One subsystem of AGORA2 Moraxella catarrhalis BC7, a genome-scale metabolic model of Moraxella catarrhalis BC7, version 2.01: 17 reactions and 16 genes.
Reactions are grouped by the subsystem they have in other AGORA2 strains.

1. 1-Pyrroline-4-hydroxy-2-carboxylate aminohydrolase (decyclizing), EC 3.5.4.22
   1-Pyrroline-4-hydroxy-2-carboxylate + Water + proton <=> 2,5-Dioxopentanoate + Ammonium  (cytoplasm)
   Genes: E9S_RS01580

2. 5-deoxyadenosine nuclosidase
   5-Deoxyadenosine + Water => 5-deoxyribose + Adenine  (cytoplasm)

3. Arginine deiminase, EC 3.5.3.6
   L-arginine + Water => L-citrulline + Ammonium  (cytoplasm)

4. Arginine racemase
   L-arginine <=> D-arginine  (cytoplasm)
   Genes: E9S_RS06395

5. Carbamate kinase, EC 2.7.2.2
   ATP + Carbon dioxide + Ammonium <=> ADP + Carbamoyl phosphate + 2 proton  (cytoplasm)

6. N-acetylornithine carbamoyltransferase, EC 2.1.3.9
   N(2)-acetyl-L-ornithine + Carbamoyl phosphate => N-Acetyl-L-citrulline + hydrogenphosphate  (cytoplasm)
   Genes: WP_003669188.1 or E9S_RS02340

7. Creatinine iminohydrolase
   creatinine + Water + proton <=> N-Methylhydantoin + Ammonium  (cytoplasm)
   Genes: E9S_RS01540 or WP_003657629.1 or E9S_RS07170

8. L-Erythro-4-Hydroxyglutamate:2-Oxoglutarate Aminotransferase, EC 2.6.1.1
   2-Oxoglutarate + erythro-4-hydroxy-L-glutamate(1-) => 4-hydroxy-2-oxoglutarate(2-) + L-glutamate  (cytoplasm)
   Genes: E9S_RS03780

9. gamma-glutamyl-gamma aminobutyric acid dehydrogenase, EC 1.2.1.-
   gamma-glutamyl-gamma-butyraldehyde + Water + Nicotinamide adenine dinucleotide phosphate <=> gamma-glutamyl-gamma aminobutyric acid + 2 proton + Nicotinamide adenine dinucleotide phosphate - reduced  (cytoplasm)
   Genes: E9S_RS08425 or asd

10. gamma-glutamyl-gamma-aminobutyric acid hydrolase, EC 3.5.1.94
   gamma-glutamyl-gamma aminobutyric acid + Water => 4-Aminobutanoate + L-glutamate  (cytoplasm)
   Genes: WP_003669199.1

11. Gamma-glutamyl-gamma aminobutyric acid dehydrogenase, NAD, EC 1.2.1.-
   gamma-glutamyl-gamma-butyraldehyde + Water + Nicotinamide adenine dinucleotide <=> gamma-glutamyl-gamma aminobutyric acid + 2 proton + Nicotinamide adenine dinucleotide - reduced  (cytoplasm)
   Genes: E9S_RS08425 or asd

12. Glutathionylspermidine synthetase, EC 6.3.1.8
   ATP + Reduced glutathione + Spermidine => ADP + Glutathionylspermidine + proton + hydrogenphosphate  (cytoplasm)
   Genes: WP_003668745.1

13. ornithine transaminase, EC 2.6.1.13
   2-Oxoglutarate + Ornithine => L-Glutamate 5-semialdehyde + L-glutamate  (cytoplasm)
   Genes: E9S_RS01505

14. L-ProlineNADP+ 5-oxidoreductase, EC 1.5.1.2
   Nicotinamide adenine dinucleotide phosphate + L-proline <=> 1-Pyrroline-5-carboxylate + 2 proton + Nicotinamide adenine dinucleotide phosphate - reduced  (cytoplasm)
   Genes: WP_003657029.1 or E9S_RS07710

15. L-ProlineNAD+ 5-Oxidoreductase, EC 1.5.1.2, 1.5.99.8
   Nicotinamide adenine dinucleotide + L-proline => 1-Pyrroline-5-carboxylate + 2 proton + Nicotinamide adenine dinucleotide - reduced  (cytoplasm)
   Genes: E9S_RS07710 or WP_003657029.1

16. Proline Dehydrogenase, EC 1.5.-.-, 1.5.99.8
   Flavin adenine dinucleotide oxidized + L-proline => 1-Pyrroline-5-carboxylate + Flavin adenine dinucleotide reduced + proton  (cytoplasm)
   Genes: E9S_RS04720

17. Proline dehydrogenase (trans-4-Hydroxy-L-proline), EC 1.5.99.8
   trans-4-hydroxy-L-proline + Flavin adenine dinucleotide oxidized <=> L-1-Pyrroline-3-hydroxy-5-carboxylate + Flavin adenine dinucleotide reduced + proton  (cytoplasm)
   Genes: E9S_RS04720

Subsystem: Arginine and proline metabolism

==

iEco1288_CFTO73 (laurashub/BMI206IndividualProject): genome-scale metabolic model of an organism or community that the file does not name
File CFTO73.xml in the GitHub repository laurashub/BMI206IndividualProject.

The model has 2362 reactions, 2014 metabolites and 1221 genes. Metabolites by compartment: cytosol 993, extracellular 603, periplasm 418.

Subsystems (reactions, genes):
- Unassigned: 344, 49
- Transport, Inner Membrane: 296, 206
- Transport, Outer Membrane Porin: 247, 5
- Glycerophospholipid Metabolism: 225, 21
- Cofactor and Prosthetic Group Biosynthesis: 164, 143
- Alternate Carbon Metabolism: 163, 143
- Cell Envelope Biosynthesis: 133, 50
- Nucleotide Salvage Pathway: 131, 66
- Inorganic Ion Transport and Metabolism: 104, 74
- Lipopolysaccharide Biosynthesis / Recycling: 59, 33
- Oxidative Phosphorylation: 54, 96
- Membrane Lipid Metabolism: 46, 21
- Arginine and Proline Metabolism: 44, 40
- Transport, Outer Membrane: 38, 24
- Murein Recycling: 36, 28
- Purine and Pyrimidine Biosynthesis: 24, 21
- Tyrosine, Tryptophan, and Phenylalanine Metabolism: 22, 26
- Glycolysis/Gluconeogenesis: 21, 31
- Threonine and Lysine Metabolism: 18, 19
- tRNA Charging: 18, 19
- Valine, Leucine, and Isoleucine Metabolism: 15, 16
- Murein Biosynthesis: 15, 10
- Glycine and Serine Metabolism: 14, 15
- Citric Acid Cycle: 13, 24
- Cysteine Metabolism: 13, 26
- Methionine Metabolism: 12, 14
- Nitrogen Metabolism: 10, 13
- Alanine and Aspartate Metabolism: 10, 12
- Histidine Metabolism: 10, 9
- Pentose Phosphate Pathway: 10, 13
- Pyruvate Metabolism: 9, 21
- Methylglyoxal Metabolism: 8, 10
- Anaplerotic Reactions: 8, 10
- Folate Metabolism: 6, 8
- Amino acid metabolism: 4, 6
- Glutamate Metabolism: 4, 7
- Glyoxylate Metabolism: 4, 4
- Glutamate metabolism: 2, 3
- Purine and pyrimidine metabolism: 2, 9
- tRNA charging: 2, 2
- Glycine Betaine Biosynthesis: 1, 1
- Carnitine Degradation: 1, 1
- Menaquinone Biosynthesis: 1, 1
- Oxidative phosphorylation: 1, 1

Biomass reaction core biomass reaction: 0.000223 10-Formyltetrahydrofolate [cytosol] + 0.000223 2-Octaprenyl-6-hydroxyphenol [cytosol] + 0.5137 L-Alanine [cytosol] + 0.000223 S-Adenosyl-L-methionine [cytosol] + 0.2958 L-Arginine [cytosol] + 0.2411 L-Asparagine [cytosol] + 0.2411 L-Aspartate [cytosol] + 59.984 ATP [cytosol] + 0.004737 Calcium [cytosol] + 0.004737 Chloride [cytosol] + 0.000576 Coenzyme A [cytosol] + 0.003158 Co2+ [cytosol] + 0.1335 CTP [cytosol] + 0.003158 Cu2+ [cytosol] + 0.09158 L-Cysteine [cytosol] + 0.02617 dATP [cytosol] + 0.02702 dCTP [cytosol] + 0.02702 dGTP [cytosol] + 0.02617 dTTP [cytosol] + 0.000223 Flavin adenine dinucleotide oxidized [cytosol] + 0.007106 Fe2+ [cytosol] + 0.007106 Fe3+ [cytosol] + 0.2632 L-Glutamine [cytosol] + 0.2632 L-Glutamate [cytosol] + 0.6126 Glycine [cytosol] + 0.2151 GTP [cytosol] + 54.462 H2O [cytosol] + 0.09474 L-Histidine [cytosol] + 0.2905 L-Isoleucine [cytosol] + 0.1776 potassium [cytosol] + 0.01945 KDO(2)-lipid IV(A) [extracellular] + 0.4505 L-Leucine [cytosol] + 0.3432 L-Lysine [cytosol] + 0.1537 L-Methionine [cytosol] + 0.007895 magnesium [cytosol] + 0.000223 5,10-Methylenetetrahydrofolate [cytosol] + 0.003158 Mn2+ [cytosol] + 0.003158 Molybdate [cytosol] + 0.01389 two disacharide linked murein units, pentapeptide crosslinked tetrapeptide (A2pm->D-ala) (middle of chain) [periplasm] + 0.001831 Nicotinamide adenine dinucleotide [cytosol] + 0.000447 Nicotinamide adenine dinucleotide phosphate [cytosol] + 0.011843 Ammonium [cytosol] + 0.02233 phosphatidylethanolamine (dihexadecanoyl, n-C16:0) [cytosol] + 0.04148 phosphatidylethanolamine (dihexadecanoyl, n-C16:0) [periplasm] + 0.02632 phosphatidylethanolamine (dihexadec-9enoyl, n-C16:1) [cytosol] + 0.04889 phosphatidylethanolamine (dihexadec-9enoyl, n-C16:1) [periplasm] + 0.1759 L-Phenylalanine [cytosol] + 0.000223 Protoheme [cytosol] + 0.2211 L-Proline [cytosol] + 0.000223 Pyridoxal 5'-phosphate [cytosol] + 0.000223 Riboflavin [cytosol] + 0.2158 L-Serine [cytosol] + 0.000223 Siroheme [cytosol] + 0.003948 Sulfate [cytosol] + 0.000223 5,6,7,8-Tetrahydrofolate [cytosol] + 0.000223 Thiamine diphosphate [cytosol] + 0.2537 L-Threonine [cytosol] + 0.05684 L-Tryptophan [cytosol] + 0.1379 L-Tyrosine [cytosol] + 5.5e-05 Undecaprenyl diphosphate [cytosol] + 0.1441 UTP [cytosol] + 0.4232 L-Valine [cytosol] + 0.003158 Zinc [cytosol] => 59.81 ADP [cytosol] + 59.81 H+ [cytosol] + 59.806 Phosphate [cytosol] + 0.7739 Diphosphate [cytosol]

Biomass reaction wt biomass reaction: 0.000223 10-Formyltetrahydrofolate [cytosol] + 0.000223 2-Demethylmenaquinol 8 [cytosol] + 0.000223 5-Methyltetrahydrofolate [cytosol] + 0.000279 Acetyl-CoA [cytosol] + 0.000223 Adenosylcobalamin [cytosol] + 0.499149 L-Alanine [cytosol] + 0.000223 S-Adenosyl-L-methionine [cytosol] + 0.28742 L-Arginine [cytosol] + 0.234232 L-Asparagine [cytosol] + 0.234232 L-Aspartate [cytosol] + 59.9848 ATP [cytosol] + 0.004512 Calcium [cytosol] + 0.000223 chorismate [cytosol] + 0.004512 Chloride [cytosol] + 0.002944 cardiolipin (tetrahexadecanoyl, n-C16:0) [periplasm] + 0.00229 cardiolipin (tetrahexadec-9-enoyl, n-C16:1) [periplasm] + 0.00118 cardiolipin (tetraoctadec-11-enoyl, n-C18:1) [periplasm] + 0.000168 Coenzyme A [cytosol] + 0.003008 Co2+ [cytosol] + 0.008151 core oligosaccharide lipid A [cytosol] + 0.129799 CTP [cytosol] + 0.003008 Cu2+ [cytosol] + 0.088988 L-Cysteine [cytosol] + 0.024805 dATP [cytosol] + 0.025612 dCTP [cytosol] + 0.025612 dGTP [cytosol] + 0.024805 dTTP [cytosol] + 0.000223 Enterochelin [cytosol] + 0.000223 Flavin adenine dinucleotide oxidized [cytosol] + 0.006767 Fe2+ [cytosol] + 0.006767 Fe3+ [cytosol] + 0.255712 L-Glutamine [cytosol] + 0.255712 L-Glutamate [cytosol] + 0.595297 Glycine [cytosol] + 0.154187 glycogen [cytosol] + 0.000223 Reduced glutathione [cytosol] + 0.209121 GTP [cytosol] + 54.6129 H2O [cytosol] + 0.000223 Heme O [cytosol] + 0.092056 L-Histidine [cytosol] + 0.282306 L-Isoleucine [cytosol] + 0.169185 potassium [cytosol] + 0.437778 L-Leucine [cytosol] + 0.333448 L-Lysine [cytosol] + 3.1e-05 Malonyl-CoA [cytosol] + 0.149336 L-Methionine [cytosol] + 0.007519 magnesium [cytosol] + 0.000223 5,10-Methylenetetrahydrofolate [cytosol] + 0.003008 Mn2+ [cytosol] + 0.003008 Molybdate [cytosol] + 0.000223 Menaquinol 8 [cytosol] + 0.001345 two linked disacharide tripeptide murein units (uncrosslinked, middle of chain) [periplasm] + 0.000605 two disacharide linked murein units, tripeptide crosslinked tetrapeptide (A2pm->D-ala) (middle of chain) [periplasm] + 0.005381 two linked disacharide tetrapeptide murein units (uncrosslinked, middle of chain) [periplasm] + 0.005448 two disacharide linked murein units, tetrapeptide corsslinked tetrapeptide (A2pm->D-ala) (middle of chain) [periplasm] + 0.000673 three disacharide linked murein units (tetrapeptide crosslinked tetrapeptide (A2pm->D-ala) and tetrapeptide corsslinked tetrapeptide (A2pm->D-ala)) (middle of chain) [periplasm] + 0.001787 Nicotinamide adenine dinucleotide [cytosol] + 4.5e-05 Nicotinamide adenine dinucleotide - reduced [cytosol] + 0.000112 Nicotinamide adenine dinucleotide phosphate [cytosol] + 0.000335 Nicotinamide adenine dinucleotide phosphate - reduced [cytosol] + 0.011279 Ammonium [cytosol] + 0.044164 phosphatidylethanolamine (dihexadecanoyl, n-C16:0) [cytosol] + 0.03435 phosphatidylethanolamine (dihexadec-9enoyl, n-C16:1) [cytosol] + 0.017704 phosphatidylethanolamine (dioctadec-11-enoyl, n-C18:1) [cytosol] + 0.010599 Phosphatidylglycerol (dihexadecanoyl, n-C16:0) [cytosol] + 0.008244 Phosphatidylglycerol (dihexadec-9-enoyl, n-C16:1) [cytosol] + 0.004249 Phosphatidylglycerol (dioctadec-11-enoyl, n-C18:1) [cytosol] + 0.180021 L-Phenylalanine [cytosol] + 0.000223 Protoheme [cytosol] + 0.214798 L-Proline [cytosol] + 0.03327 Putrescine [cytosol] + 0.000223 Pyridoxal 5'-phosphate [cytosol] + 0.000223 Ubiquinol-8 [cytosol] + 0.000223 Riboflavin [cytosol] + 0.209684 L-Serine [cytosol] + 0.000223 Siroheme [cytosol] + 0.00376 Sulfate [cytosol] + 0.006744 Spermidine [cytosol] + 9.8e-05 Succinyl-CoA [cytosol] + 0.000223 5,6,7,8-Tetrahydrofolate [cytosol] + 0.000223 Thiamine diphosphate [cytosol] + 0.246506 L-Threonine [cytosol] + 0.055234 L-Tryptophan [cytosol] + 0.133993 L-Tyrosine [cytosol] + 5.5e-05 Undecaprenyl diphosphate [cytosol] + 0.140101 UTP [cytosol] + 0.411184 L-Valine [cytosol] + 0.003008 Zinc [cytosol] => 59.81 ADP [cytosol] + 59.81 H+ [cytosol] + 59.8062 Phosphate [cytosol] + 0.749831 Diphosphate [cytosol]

What to produce: Which lines above run from the one containing "1-Pyrroline-4-hydroxy-2-carboxylate + Water" down to the one containing "ATP + Carbon"? Repeat exactly those, both ends included, and nothing else.

Reply:
   1-Pyrroline-4-hydroxy-2-carboxylate + Water + proton <=> 2,5-Dioxopentanoate + Ammonium  (cytoplasm)
   Genes: E9S_RS01580

2. 5-deoxyadenosine nuclosidase
   5-Deoxyadenosine + Water => 5-deoxyribose + Adenine  (cytoplasm)

3. Arginine deiminase, EC 3.5.3.6
   L-arginine + Water => L-citrulline + Ammonium  (cytoplasm)

4. Arginine racemase
   L-arginine <=> D-arginine  (cytoplasm)
   Genes: E9S_RS06395

5. Carbamate kinase, EC 2.7.2.2
   ATP + Carbon dioxide + Ammonium <=> ADP + Carbamoyl phosphate + 2 proton  (cytoplasm)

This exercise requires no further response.